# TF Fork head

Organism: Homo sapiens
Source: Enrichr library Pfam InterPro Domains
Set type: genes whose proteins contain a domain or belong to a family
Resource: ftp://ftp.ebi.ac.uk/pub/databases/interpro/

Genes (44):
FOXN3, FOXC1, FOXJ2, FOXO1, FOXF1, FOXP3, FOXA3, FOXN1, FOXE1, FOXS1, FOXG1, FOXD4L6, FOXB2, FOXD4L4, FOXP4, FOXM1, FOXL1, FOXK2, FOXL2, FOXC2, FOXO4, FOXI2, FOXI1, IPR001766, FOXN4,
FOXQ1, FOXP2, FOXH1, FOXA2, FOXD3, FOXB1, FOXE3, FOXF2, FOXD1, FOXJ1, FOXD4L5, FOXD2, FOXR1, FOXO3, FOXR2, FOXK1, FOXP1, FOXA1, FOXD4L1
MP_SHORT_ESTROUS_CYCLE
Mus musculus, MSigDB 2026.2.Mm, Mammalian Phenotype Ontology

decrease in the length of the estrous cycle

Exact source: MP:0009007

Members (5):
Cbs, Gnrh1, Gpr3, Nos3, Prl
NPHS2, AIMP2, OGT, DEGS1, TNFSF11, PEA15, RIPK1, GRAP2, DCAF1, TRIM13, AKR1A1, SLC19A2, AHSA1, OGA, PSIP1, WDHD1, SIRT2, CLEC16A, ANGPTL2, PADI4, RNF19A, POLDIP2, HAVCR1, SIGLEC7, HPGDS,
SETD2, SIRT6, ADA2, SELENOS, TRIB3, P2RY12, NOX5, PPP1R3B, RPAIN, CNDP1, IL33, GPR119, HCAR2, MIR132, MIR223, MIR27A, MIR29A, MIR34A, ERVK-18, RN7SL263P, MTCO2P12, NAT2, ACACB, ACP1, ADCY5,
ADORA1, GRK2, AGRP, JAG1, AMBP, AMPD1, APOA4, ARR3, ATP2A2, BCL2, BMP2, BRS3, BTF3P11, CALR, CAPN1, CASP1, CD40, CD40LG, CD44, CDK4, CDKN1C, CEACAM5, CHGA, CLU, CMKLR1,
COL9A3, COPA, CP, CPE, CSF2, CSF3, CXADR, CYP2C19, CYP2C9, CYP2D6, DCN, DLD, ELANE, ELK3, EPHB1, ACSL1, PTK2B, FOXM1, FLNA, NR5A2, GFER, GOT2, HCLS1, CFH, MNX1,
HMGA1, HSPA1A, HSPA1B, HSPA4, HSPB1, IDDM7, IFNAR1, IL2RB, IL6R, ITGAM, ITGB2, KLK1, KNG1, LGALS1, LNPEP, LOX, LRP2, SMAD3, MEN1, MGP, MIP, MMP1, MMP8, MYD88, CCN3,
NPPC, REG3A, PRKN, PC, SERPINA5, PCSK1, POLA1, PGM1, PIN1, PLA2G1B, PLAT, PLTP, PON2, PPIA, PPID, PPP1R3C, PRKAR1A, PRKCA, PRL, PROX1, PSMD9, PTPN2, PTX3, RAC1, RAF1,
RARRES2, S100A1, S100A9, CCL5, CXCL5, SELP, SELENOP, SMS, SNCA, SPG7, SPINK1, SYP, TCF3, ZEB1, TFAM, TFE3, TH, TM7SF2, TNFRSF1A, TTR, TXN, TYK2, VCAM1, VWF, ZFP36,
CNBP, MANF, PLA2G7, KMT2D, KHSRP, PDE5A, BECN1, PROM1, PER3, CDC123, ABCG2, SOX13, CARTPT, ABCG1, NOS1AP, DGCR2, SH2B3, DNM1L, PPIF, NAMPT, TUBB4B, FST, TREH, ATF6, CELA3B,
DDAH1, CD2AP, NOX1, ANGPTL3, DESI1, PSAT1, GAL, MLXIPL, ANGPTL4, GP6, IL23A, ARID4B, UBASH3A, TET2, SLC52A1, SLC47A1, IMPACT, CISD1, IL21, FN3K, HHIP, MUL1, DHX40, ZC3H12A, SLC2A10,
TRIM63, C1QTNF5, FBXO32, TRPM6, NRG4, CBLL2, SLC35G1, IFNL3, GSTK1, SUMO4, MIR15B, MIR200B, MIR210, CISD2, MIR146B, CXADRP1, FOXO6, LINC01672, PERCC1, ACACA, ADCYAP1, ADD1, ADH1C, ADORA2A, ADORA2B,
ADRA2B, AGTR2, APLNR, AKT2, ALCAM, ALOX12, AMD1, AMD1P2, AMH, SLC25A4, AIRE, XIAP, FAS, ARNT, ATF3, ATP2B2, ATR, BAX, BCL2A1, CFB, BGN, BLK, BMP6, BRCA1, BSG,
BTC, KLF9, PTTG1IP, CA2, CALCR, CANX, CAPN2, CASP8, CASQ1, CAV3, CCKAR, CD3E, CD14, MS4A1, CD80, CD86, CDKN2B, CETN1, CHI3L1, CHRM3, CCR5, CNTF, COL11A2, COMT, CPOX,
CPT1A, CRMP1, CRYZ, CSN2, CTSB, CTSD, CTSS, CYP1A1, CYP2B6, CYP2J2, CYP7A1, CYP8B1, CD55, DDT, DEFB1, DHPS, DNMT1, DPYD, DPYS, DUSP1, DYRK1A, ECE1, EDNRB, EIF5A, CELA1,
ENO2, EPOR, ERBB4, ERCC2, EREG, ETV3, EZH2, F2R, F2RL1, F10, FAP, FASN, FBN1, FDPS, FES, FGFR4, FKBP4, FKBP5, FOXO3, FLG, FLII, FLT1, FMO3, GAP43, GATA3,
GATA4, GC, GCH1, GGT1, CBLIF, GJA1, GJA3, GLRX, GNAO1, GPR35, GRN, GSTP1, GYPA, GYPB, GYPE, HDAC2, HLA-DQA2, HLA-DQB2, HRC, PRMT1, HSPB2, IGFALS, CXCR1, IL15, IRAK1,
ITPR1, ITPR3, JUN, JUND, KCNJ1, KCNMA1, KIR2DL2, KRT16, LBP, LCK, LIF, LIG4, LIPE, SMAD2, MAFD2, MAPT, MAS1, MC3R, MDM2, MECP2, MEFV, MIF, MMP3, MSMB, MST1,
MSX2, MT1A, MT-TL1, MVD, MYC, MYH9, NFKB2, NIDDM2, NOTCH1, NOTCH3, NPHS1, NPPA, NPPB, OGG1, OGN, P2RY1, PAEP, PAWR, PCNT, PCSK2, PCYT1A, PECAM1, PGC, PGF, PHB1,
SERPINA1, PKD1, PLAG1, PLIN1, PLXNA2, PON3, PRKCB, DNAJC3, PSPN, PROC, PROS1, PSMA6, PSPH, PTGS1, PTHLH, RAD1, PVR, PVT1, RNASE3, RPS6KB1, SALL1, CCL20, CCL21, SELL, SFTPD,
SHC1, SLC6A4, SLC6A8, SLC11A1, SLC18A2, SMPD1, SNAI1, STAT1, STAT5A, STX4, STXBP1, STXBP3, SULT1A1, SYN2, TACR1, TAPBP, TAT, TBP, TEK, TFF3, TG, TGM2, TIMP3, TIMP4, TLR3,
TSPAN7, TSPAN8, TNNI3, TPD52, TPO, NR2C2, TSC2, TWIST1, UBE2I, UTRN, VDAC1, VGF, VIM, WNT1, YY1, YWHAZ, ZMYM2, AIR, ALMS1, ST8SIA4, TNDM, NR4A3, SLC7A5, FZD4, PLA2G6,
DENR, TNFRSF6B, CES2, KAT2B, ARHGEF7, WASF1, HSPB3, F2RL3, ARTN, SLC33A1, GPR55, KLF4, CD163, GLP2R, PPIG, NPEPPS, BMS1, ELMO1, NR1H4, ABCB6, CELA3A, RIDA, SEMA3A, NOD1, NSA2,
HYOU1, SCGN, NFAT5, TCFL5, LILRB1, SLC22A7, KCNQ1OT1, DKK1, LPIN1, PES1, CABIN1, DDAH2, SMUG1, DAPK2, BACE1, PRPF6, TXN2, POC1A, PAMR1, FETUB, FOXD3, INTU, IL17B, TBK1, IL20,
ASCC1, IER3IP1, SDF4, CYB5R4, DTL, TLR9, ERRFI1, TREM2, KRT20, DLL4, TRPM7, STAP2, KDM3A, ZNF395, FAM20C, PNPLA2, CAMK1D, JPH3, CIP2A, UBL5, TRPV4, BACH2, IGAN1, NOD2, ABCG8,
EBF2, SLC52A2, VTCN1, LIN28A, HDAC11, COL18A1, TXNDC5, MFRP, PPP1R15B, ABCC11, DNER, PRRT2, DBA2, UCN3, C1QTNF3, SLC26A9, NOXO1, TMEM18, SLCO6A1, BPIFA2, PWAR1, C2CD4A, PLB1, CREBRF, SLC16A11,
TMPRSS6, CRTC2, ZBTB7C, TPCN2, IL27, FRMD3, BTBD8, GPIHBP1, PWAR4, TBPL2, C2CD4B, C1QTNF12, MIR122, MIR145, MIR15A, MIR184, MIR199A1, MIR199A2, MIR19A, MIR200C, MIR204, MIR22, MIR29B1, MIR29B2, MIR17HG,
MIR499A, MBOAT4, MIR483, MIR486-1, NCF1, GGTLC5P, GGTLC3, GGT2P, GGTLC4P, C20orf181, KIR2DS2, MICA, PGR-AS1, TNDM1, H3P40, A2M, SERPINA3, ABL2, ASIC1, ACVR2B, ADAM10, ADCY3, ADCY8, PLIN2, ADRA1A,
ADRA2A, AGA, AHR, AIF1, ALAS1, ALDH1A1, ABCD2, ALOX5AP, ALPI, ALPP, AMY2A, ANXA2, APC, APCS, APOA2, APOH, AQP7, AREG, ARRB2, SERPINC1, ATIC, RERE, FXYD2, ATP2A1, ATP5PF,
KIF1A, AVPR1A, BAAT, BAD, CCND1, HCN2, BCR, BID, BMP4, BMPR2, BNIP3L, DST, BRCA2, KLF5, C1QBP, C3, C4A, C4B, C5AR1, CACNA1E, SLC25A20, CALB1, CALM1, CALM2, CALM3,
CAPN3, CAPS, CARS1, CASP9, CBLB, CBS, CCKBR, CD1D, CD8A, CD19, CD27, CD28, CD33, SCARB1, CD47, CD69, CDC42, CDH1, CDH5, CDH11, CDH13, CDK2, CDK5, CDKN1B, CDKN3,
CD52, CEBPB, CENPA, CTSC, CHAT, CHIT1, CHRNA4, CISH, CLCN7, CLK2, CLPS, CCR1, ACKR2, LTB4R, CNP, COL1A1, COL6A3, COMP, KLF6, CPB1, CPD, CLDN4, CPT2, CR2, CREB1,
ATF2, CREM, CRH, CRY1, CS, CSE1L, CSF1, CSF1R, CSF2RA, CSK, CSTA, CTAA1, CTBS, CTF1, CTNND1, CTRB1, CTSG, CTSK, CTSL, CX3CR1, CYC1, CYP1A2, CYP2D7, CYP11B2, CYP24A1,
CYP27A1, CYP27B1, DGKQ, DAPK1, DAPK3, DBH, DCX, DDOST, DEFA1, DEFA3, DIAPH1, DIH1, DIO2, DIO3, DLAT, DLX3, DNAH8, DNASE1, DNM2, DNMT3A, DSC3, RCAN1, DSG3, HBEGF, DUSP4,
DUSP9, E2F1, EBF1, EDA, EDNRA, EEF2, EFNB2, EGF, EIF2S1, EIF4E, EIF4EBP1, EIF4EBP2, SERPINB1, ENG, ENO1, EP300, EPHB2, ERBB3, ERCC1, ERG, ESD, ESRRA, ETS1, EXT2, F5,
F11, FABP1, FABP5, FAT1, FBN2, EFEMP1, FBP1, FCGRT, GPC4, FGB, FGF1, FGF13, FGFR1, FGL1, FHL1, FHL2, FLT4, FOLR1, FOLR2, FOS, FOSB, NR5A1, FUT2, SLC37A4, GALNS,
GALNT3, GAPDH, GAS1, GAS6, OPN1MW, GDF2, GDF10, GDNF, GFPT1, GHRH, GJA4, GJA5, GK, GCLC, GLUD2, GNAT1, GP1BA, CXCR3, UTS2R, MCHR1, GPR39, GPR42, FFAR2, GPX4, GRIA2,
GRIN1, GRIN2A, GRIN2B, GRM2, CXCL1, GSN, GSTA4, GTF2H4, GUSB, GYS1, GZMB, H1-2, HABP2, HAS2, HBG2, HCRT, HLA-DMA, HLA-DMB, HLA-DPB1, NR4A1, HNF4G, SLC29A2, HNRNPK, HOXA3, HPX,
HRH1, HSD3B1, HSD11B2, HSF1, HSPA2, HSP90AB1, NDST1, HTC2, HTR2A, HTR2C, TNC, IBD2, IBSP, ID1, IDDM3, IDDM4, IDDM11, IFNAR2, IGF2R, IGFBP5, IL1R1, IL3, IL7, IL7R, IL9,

▸ Problem statement
Taking the records above, retype every line from the one with "FOXP1, FOXA1, FOXD4L1" down to the one with "Cbs, Gnrh1, Gpr3, Nos3, Prl", exactly and with nothing else.

▸ Response to this task
FOXQ1, FOXP2, FOXH1, FOXA2, FOXD3, FOXB1, FOXE3, FOXF2, FOXD1, FOXJ1, FOXD4L5, FOXD2, FOXR1, FOXO3, FOXR2, FOXK1, FOXP1, FOXA1, FOXD4L1
MP_SHORT_ESTROUS_CYCLE
Mus musculus, MSigDB 2026.2.Mm, Mammalian Phenotype Ontology

decrease in the length of the estrous cycle

Exact source: MP:0009007

Members (5):
Cbs, Gnrh1, Gpr3, Nos3, Prl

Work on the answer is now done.